By Mat Megens

Even before the pandemic struck, the UK was creaking towards the end of an extended credit cycle, and households were dealing with record levels of unsecured debt.

Then Covid-19 arrived, fast-tracking a recession and forcing us all to look at our income and outgoings, wondering what both are going to look like in a very different economic environment.

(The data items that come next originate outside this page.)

Source: Rummagene, which extracts columns of genes from supplementary tables. Genes are given as human symbols even where the study used another organism, and not in the table's order.

Genes (26): ADAM8, B2M, BST2, CCL5, CD44, COL6A1, COL6A2, CSF1, CXCL1, CXCL5, CXCL8, FBN1, ICAM1, IFITM1, IL1B, ITGA5, ITGAV, LAMB3, LAMC2, LOXL2, MMP7, S100A4, SPP1, TGFB1, TIMP1, WNT5A
Column: 42003_2021_2596_MOESM8_ESM.xlsx-Figure_2-Figure_2d
Caption: database under the accession code GSE153887. Source data can be found in Supplementary Data **2**  Supplementary Data 2

Genes (1055): A1CF, A4GALT, AADACL2, AARD, ABAT, ABCA13, ABCA6, ABCA8, ABCB11, ABCC11, ABCC12, ABCC8, ABCD2, ABCG5, ACAN, ACKR1, ACOT9, ACSBG2, ACSL6, ACSM1, ACSM2A, ACTA2, ACTG2, ADAM8, ADAMTS12, ADAMTS18, ADAMTS2, ADAMTSL1, ADCY2, ADCY8, ADGB, ADGRE1, AFM, AGBL4, AGRP, AGXT2, AIM2, AJAP1, AKIP1, AKNAD1, AKR1C2, AKR1C4, AKR1C8, AKR1D1, ALDH8A1, ALK, ANGPT1, ANKFN1, ANKRD55, ANKS4B, ANKUB1, ANO3, ANO6, ANOS1, ANPEP, ANXA2, ANXA8, APOBR, APOD, APOL6, APOO, AQP6, ARHGAP15, ARMC3, ARPC1B, ART3, ASB15, ASTL, ASTN1, ATP10B, ATP13A4, ATP13A5, ATP1A4, ATP1B1, ATP2B2, ATP6V0D2, ATP8A2, AVPR1B, AXDND1, B2M, B3GALT5, B3GAT1, BAHCC1, BANK1, BASP1, BATF, BCL2A1, BCL2L15, BDNF, BHLHE41, BMAL2, BMP3, BMPER, BPIFB1, BRI3BP, BRINP2, BRINP3, BSPH1, BST2, BTBD16, BTNL3, C10orf53, C12orf42, C12orf75, C13orf42, C1QTNF1, C1R, C1S, C1orf167, C2orf78, C6, C8B, C8orf74, CA10, CA6, CA8, CABP5, CACNA1B, CACNA1C, CACNA1E, CACNA1I, CACNA1S, CACNA2D4, CADM3, CADPS, CAGE1, CALB2, CALCR, CALN1, CALU, CANT1, CAPN11, CAPN13, CAPN14, CAPN9, CASR, CASS4, CAV1, CCDC187, CCDC190, CCDC196, CCDC27, CCDC60, CCDC81, CCER1, CCKAR, CCL20, CCL5, CCN6, CCND1, CCND2, CCR4, CCR9, CD163, CD177, CD19, CD1E, CD22, CD226, CD244, CD28, CD300A, CD300E, CD33, CD36, CD44, CD53, CD59, CD82, CD84, CDC25B, CDC42EP2, CDC50A, CDH10, CDH13, CDK6, CDKN1A, CEACAM3, CES3, CES5A, CETP, CFAP100, CFAP107, CFAP141, CFAP221, CFAP46, CFAP57, CFAP61, CFAP74, CFTR, CHCT1, CHIT1, CHL1, CHRNA4, CHRND, CHST15, CHSY1, CKAP4, CLDN19, CLDN3, CLEC17A, CLEC18B, CLEC20A, CLEC3A, CLEC5A, CLIP4, CLNK, CLPSL1, CLSTN2, CLVS1, CLXN, CNBD1, CNDP1, CNGA2, CNGA3, CNGB3, CNR1, CNTN4, CNTN5, CNTNAP2, CNTNAP4, COL11A1, COL19A1, COL22A1, COL23A1, COL25A1, COL5A1, COL6A1, COL6A2, COL6A5, COL6A6, COLEC10, COLQ, CORIN, CP, CPA5, CPA6, CPB1, CPN1, CPN2, CPNE4, CPNE6, CR1, CRACR2A, CRP, CSF1, CSF2, CSF3R, CSMD1, CSMD2, CSN2, CSRNP3, CST3, CTCFL, CTH, CTHRC1, CTNNA2, CTNND2, CTRC, CTSB, CTSC, CTSD, CTSG, CTSS, CUBN, CUX2, CXCL1, CXCL5, CXCL6, CXCL8, CXCR2, CYBA, CYP11B1, CYP19A1, CYP1B1, CYP27C1, CYP2A6, CYP2A7, CYP2C8, CYP3A4, CYP4F12, CYP4F8, CYP4Z1, DAB1, DAO, DAZL, DCDC1, DCDC2C, DCSTAMP, DCT, DDC, DDO, DDX25, DDX43, DDX60, DEPTOR, DGKG, DHRS2, DHRS3, DIO2, DISP3, DLGAP1, DLGAP2, DMP1, DNAAF11, DNAH3, DNAH6, DNAH8, DNAH9, DOCK2, DPF3, DPP10, DPP6, DRAM1, DRC11L, DSCAM, DSE, DSG3, DSG4, DTHD1, EBF1, ECE1, EDN2, EFHD2, EHD2, ELF4, ELF5, EN1, ENAM, ENPEP, EPDR1, EPHA10, EPPIN, EPS8L3, EPX, ERG, ERICH3, ERICH6, ERICH6B, ERN2, ERO1A, ESRRG, ETS1, ETV3L, EVA1B, F5, FAM114A1, FAM135B, FAM153A, FAM177B, FAM194C, FAM81B, FASN, FAT3, FBN1, FBXO2, FBXO6, FCAMR, FCER1G, FCGBP, FCRL1, FCRL3, FCRL4, FCRL5, FDCSP, FER1L6, FERMT1, FFAR2, FGD5, FGD6, FHAD1, FLG, FLG2, FMO3, FOSL1, FOXI1, FOXN4, FPR2, FREM1, FRMPD2, FSCN1, FSHR, FTH1, FURIN, FUT6, FZD7, FZD9, G0S2, G6PC1, GABBR2, GABRA2, GABRB3, GABRG2, GABRR1, GADD45G, GALNT17, GALNT8, GALNTL5, GAS6, GC, GCLM, GDAP1L1, GDF6, GDPD2, GFPT2, GHRHR, GIMAP4, GIMAP6, GIMAP7, GIMAP8, GJB3, GLP1R, GLP2R, GLRA1, GLS, GNE, GNGT2, GOLGA6L2, GOLGA6L22, GOLGA6L25, GOLGA6L6, GOLGA6L7, GOLGA8M, GP2, GPC4, GPIHBP1, GPLD1, GPR83, GREB1, GRIA1, GRIA4, GRID1, GRIK5, GRIN2B, GRIN3A, GRINA, GRM3, GRM5, GRM8, GSDMA, GSG1L, GUCY1A2, GYPE, GZMA, H1-7, HAO1, HAVCR2, HCK, HDC, HES2, HHIP, HHLA1, HIF3A, HJV, HLA-A, HLA-B, HLA-C, HLA-DMB, HLA-DPA1, HLA-DQA1, HLA-DRA, HLA-DRB5, HLA-E, HLA-F, HLA-G, HMCN2, HOGA1, HRC, HSD11B1, HSD17B3, HSD3B1, HSD3B7, HTR3C, HTR3E, HYDIN, ICAM1, IFITM1, IFITM3, IFNGR1, IGFBP7, IGFN1, IGLON5, IGSF22, IGSF5, IL13, IL13RA1, IL16, IL1B, IL23A, IL32, IL33R, IL4I1, IL4R, IL5RA, INHBA, INHBB, INSRR, INSYN2B, IQSEC3, IRAK1, IRF7, ISX, ITGA3, ITGA5, ITGA8, ITGAV, ITGAX, ITIH2, ITK, ITPRID1, IVL, IYD, JAG1, JPH4, KALRN, KCNG4, KCNH1, KCNH7, KCNIP1, KCNIP3, KCNJ15, KCNJ6, KCNK9, KCNMB1, KCNN3, KCNQ3, KCNV2, KEL, KIF6, KIR2DL4, KLHL31, KLHL5, KLHL6, KLK10, KLK12, KLK2, KRT16, KRT5, KRT6A, KRT6B, KRT71, KY, L1TD1, LAMA1, LAMB3, LAMC2, LAMC3, LAMP5, LARGE1, LCE6A, LCP2, LCT, LDB3, LDHA, LDLRAD1, LGALS3BP, LHX1, LIMD2, LIMS1, LIN28B, LIPG, LIPK, LMAN1, LMOD3, LOC124906010, LOC400499, LONRF2, LOXHD1, LOXL2, LRFN2, LRRC15, LRRC18, LRRC4B, LRRC74B, LY9, LYN, LYZL6, LZTS1, MAB21L3, MAN2A1, MAOB, MAP3K19, MAP3K5, MAPK11, MARCHF4, MARCKS, MASP1, MAT1A, MBL2, MC2R, MCCD1, MCTP1, MEI1, MGAM, MICALL2, MID1IP1, MLIP, MLN, MMP7, MOBP, MOG, MOS, MOXD1, MPPED2, MPV17L, MPZL1, MRC1, MRGPRX1, MROH2A, MROH2B, MROH7, MS4A10, MS4A18, MSN, MSR1, MT2A, MUC12, MUC19, MUC2, MUC21, MUC22, MUC3A, MUC4, MUC5B, MUC7, MUSK, MVP, MYBPC3, MYEOV, MYH13, MYH2, MYH3, MYH4, MYH6, MYO16, MYO18B, MYO3A, MYOCD, MYOM2, MYT1, NAA11, NALF1, NANOGP8, NAPG, NCCRP1, NCKAP1L, NFKB2, NKAIN2, NKAIN3, NKG7, NKX3-1, NLRP3, NLRP7, NOS1, NOS2, NOTCH3, NPAP1, NPC1L1, NR1H4, NR1I2, NR3C1, NR4A3, NRARP, NRIP1, NRXN1, NRXN3, NSG2, NTNG2, NTRK3, NUP210L, OLAH, OLFML1, OPN5, OPRM1, OR10K1, OR1J4, OR2B2, OR2B6, OR2M7, OR2V1, OR2W3, OR52E2, OR5BS1, OR9H1, OSMR, OTOF, OTOG, OTUD7A, OVGP1, P3H2, P3H4, P4HA1, PADI4, PADI6, PAH, PAPPA2, PAPSS2, PARP14, PCARE, PCDH15, PCDH18, PCDH8, PCDHB1, PDE10A, PDE6C, PDGFA, PDYN, PDZD9, PEG3, PERP, PFKFB1, PGM5, PHF24, PHLDA2, PHLDA3, PI3, PIEZO2, PIK3R6, PIWIL3, PKD1L1, PKD1L2, PKHD1L1, PKM, PKNOX2, PLA1A, PLA2G12B, PLA2G2F, PLA2G4E, PLAU, PLD5, PLPP1, PLPPR5, PLS3, PLSCR1, PLVAP, PLXNA1, PLXNA4, PMFBP1, PODXL, POMP, PON2, POSTN, PPP1R14C, PPP1R17, PPP1R42, PPP2R2B, PREX2, PRKCB, PRKG2, PRMT8, PRODH2, PROX2, PRPH2, PRR27, PRRX1, PRUNE2, PSAP, PSAT1, PSG1, PSG4, PSMB8, PSME1, PSME2, PTCH2, PTCHD1, PTGES, PTGFRN, PTH2R, PTPN12, PTPN7, PTPRC, PTPRO, PTPRT, PTPRZ1, PYCARD, PYHIN1, RAB27B, RAB3C, RAG2, RALB, RASGEF1C, RASGRP4, RBM20, RBM46, RCSD1, REEP3, REG1B, RELB, RELN, RERGL, RGS2, RGS22, RGS6, RGS7, RGS8, RHBDF2, RHBG, RHO, RHOG, RHOV, RIPOR2, RNF19B, ROBO1, ROPN1L, RP1L1, RPE65, RPTN, RRAD, RRAS, RSPH4A, RSPO4, RUFY4, RUNX1T1, RXFP2, S100A10, S100A11, S100A4, S100A7A, S100A9, S100G, SAA1, SAG, SALL1, SAMD9, SAT1, SAXO1, SCGB2B2, SCML4, SCN10A, SCN11A, SCN1A, SCN4A, SDK1, SEC14L5, SEL1L2, SELENOM, SEMA3G, SEMA4B, SERPINA6, SERPINA9, SERPINB1, SERPINB7, SFN, SFRP2, SFTPA1, SGIP1, SH2D4B, SH3KBP1, SHANK1, SHISA6, SIAH3, SIDT1, SIGLEC1, SIRPG, SLA, SLAMF7, SLC10A6, SLC13A5, SLC14A1, SLC14A2, SLC16A10, SLC17A4, SLC22A1, SLC22A10, SLC22A14, SLC22A8, SLC24A2, SLC26A7, SLC2A6, SLC30A8, SLC35F4, SLC36A3, SLC39A8, SLC44A4, SLC44A5, SLC46A2, SLC5A11, SLC5A12, SLC5A5, SLC6A1, SLC6A11, SLC6A13, SLC6A17, SLC75A1, SLC7A14, SLC7A9, SLC8A3, SLC9A4, SLC9A7, SLC9C2, SLCO1A2, SLCO1C1, SLCO2B1, SLFN14, SLFN5, SLIT3, SLPI, SLX4IP, SMCO1, SMCP, SMLR1, SNAP25, SNCB, SNTG1, SNTG2, SNX10, SNX31, SOX18, SPAG17, SPARCL1, SPATA31D1, SPATA31F1, SPATA31F3, SPDYE4, SPINT1, SPMIP2, SPOCD1, SPOCK1, SPP1, SPP2, SPRR2D, SPTA1, SPX, SRGN, ST18, ST3GAL4, ST6GALNAC3, ST8SIA2, ST8SIA5, STARD4, STC1, STK31, STK32B, STMN2, STMN3, STMN4, STUM, STXBP5L, STYXL2, SULT1B1, SULT2A1, SV2B, SYN3, SYT3, TAF1L, TAP1, TAPBP, TAS2R3, TCF21, TDRD12, TDRD9, TFPI, TG, TGFB1, TGFBI, TGM3, TGM6, THSD7B, TIMP1, TLL2, TLNRD1, TM4SF4, TMC2, TMC3, TMED7, TMEM132B, TMEM145, TMEM178B, TMEM45A, TMEM63C, TMEM71, TMPRSS11A, TMPRSS11D, TMPRSS15, TMPRSS3, TMPRSS4, TMPRSS5, TNFAIP2, TNFAIP6, TNFRSF18, TNFRSF8, TNFSF10, TNFSF14, TNFSF4, TNIP1, TNIP2, TNN, TNR, TOMM20L, TPRG1, TRABD2B, TRDN, TREM1, TREML2, TRIM10, TRIM50, TRIM67, TRIP10, TRPC7, TRPM3, TRPM8, TRPV5, TRPV6, TSBP1, TSHR, TSHZ2, TSKU, TTC23L, TTLL8, TUBA1C, TUNAR, TXLNB, TXNDC2, TYMP, TYROBP, UBE2L6, UBTD1, UCHL1, UGCG, UGT2B4, UGT3A1, UMOD, UNC5CL, USH2A, VEGFC, VHLL, VIL1, VIT, VSTM1, VSX2, VWA3A, VWA3B, VWC2, WARS1, WBP2, WDFY4, WDR72, WDR87, WDR93, WNT5A, WSCD1, XIRP1, XKR4, XKR7, ZAP70, ZBTB7A, ZDHHC22, ZMAT4, ZNF366, ZNF385A, ZNF423, ZNF534, ZNF564, ZNF804B, ZP4
Column: 42003_2021_2596_MOESM7_ESM.xlsx-Filtered_DE_results-genes
Caption: set to compare transcriptome signatures in paired cultured and uncultured cells from HCI002 and HCI0**1**  Supplementary Data 1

This month, HyperJar ran some research among 2,000 people, asking how they are feeling about their finances. 70 percent said that their current bank accounts don’t help them to manage their everyday spending money, which is particularly significant at a time of such financial stress. While banks do some things, like mortgage lending, really well, it’s clear that they aren’t offering us the tools we need to budget effectively. A fifth of those surveyed said they need more help budgeting and a third now want to take more time to think about where and how they spend.

This last point, around taking time, is highly relevant. A lot of high profile FinTech innovation has made ‘debt-for-shopping’ easier and faster than ever. Other apps try to make saving an invisible background task. Little progress has been made towards giving us the tools to manage and spend our money well proactively and with clarity. That’s where the HyperJar app comes in.

The new, money management app uses a digital version of jam-jar budgeting to give the UK a better, more thoughtful relationship with money. App account holders can divide their money into virtual jars according to where they want to spend, on daily expenses like food and petrol or to plan ahead for holidays, weddings or Christmas. They can spend directly from any of these Jars using the HyperJar debit Mastercard, as well as share them with others to create instant joint accounts.

HyperJar’s business model means that the company and its users only benefit when its customers plan ahead. They have a number of merchant partners on the app – like Shell, Dyson and Virgin Wines – and when account holders lock-in money ahead of spending they get a 4.8% Annual Growth Rate on every penny, calculated and added to their account daily. It’s like an interest rate, but the money has to be spent with the business it’s committed to. Uniquely, this incentivises our account holders to plan ahead, spend smarter, growth their spending power and avoid debt, while increasing ‘share of wallet’ for our partners.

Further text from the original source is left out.